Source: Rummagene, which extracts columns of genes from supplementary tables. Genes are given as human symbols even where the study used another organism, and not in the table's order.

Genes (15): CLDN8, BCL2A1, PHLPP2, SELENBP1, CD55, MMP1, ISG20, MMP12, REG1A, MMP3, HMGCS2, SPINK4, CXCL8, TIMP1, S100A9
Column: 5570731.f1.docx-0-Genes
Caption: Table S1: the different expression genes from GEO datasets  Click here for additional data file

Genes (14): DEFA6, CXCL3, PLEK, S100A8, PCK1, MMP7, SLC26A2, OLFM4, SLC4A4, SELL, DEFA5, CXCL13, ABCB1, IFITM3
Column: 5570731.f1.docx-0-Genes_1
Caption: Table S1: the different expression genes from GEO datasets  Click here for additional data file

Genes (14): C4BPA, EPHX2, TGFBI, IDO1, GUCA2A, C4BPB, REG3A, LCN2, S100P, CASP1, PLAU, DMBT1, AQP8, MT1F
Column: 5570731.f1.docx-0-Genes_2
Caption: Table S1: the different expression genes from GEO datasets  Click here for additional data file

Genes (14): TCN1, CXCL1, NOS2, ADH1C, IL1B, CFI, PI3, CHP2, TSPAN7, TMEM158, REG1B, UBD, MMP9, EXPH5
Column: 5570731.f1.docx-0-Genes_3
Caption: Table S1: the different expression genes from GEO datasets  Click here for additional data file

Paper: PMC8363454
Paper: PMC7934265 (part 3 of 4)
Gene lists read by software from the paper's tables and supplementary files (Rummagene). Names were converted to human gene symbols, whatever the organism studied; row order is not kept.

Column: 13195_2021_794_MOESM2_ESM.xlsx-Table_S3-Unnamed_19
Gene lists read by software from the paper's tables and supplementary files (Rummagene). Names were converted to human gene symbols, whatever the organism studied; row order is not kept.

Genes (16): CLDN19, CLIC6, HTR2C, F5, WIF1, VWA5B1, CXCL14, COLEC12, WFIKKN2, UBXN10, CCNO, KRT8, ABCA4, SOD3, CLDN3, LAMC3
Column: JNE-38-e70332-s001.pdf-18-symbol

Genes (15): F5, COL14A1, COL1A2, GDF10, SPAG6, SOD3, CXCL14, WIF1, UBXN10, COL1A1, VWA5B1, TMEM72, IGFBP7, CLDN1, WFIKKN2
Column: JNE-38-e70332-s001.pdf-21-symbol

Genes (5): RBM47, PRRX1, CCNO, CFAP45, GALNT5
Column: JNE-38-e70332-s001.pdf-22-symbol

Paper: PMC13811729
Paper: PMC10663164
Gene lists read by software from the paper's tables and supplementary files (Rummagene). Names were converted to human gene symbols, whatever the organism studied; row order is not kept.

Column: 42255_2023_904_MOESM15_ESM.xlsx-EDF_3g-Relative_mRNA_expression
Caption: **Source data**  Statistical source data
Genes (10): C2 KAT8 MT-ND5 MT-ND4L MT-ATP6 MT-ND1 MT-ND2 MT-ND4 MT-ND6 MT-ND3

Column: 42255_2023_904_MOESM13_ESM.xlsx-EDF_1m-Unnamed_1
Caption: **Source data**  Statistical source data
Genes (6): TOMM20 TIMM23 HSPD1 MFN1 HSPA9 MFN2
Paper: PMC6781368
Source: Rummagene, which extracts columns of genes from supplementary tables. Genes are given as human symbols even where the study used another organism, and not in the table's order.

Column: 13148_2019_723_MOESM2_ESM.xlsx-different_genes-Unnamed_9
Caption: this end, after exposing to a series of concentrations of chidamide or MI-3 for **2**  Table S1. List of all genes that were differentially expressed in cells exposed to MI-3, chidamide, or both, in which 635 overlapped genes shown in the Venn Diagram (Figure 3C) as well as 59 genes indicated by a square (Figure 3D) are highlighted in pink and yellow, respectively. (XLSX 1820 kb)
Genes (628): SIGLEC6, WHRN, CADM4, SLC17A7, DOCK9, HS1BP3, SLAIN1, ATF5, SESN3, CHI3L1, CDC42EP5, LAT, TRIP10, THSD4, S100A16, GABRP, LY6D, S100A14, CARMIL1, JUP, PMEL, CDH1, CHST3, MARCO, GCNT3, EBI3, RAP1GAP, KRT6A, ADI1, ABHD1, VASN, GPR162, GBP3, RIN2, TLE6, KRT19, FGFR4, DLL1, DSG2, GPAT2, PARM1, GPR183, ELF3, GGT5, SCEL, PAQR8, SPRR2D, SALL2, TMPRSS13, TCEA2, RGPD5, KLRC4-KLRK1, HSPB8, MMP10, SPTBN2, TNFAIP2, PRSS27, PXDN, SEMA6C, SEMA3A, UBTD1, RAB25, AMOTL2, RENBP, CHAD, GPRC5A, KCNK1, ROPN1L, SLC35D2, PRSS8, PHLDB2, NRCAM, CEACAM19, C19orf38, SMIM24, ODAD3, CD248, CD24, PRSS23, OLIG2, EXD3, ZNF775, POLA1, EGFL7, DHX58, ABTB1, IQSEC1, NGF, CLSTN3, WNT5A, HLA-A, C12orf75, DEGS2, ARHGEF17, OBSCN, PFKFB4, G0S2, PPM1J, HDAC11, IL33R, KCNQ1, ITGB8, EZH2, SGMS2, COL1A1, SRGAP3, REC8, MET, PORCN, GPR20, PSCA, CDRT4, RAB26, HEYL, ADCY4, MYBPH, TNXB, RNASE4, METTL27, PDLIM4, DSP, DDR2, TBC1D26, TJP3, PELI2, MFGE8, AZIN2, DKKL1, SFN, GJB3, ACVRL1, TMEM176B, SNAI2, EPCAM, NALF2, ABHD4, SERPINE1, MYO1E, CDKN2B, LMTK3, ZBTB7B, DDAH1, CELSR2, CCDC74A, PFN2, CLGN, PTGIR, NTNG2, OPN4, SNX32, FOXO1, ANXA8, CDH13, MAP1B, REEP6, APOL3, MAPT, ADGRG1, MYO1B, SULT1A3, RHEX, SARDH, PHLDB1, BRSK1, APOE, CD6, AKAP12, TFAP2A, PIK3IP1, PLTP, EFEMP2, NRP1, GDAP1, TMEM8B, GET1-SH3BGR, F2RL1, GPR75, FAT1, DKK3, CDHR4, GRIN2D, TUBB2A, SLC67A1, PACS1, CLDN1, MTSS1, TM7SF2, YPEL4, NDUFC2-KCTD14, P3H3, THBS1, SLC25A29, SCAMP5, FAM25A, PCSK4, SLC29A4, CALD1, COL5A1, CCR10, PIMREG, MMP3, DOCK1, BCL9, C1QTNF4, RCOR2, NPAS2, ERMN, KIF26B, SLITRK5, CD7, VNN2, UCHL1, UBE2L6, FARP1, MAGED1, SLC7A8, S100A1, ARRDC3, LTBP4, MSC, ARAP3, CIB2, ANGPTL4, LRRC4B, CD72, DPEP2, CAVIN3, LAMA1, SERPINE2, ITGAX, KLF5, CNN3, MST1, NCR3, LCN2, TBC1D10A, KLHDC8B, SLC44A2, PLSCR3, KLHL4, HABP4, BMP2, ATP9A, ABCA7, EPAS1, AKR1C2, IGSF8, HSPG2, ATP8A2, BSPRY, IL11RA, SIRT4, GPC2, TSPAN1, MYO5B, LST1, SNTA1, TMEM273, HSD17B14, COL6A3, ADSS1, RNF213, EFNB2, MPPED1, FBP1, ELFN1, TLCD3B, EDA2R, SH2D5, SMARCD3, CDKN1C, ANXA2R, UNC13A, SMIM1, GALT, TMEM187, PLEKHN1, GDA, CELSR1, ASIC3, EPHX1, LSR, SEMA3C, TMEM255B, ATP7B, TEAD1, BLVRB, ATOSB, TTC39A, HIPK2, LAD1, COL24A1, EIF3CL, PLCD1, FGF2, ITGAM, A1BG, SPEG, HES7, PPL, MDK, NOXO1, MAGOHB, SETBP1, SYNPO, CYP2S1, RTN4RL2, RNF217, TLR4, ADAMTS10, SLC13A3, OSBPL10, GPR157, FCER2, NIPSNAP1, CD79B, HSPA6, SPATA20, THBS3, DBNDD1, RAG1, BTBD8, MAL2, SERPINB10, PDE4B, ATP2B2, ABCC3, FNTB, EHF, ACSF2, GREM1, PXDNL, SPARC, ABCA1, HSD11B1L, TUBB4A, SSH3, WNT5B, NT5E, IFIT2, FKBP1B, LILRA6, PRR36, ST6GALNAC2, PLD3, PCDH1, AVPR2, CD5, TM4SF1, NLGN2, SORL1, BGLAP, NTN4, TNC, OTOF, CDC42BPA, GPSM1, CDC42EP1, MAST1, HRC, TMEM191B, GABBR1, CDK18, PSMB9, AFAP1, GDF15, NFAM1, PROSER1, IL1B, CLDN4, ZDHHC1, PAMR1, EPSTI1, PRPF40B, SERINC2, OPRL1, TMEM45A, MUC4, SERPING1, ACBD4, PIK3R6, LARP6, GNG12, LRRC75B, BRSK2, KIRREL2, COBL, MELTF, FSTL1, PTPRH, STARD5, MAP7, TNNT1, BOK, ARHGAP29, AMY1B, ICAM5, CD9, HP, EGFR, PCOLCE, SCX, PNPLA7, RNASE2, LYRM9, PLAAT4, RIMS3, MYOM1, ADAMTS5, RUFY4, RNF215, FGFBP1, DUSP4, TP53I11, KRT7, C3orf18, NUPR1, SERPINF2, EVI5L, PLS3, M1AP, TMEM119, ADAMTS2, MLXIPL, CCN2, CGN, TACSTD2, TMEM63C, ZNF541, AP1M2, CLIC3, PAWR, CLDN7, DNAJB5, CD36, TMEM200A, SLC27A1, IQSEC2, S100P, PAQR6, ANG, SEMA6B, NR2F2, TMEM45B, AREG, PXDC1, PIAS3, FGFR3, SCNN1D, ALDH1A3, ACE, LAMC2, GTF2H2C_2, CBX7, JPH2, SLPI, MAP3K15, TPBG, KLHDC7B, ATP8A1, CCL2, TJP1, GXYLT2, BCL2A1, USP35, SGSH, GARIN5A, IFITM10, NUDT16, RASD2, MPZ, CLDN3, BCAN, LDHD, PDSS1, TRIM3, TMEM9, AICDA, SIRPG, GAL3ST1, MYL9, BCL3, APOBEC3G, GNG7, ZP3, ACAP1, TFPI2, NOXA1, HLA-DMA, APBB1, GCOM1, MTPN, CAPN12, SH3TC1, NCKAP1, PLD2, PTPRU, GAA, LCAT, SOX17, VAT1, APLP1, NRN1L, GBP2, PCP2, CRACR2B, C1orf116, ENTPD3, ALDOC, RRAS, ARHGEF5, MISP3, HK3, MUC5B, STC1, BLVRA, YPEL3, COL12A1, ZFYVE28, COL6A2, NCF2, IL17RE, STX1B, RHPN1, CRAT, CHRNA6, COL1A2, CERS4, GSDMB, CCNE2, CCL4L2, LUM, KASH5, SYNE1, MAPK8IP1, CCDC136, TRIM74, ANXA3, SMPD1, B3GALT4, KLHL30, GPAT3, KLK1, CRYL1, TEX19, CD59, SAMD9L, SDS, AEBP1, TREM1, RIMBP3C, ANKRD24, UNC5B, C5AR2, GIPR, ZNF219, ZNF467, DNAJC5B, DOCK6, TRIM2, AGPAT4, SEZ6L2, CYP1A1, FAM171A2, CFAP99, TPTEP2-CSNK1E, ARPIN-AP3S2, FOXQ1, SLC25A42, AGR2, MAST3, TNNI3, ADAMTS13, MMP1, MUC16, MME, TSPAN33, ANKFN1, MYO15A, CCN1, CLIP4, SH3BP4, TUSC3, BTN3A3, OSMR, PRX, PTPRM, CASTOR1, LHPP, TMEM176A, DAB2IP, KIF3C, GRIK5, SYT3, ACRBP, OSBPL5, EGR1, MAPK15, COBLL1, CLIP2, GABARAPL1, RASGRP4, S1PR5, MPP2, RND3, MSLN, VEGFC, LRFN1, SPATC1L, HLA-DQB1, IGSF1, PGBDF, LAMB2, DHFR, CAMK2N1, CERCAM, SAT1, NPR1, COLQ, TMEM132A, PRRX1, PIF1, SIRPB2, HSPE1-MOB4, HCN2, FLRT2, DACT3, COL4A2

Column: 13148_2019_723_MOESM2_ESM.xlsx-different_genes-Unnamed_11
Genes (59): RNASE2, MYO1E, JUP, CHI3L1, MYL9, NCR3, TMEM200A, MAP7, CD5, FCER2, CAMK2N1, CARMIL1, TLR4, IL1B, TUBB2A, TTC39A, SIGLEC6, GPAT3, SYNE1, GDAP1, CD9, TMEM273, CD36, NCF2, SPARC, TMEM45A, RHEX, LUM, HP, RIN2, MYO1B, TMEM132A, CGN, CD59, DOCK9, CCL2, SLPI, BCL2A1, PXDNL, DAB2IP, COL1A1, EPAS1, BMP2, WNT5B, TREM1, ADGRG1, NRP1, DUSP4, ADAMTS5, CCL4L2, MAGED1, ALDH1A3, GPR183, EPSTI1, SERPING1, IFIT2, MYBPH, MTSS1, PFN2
—————
• Instructions to follow: Return, please, the lines of the data from the first through the line containing "IGFBP7, CLDN1, WFIKKN2", both kept, exactly as they stand and nothing more.

• Response to this task:
Source: Rummagene, which extracts columns of genes from supplementary tables. Genes are given as human symbols even where the study used another organism, and not in the table's order.

Genes (15): CLDN8, BCL2A1, PHLPP2, SELENBP1, CD55, MMP1, ISG20, MMP12, REG1A, MMP3, HMGCS2, SPINK4, CXCL8, TIMP1, S100A9
Column: 5570731.f1.docx-0-Genes
Caption: Table S1: the different expression genes from GEO datasets  Click here for additional data file

Genes (14): DEFA6, CXCL3, PLEK, S100A8, PCK1, MMP7, SLC26A2, OLFM4, SLC4A4, SELL, DEFA5, CXCL13, ABCB1, IFITM3
Column: 5570731.f1.docx-0-Genes_1
Caption: Table S1: the different expression genes from GEO datasets  Click here for additional data file

Genes (14): C4BPA, EPHX2, TGFBI, IDO1, GUCA2A, C4BPB, REG3A, LCN2, S100P, CASP1, PLAU, DMBT1, AQP8, MT1F
Column: 5570731.f1.docx-0-Genes_2
Caption: Table S1: the different expression genes from GEO datasets  Click here for additional data file

Genes (14): TCN1, CXCL1, NOS2, ADH1C, IL1B, CFI, PI3, CHP2, TSPAN7, TMEM158, REG1B, UBD, MMP9, EXPH5
Column: 5570731.f1.docx-0-Genes_3
Caption: Table S1: the different expression genes from GEO datasets  Click here for additional data file

Paper: PMC8363454
Paper: PMC7934265 (part 3 of 4)
Gene lists read by software from the paper's tables and supplementary files (Rummagene). Names were converted to human gene symbols, whatever the organism studied; row order is not kept.

Column: 13195_2021_794_MOESM2_ESM.xlsx-Table_S3-Unnamed_19
Gene lists read by software from the paper's tables and supplementary files (Rummagene). Names were converted to human gene symbols, whatever the organism studied; row order is not kept.

Genes (16): CLDN19, CLIC6, HTR2C, F5, WIF1, VWA5B1, CXCL14, COLEC12, WFIKKN2, UBXN10, CCNO, KRT8, ABCA4, SOD3, CLDN3, LAMC3
Column: JNE-38-e70332-s001.pdf-18-symbol

Genes (15): F5, COL14A1, COL1A2, GDF10, SPAG6, SOD3, CXCL14, WIF1, UBXN10, COL1A1, VWA5B1, TMEM72, IGFBP7, CLDN1, WFIKKN2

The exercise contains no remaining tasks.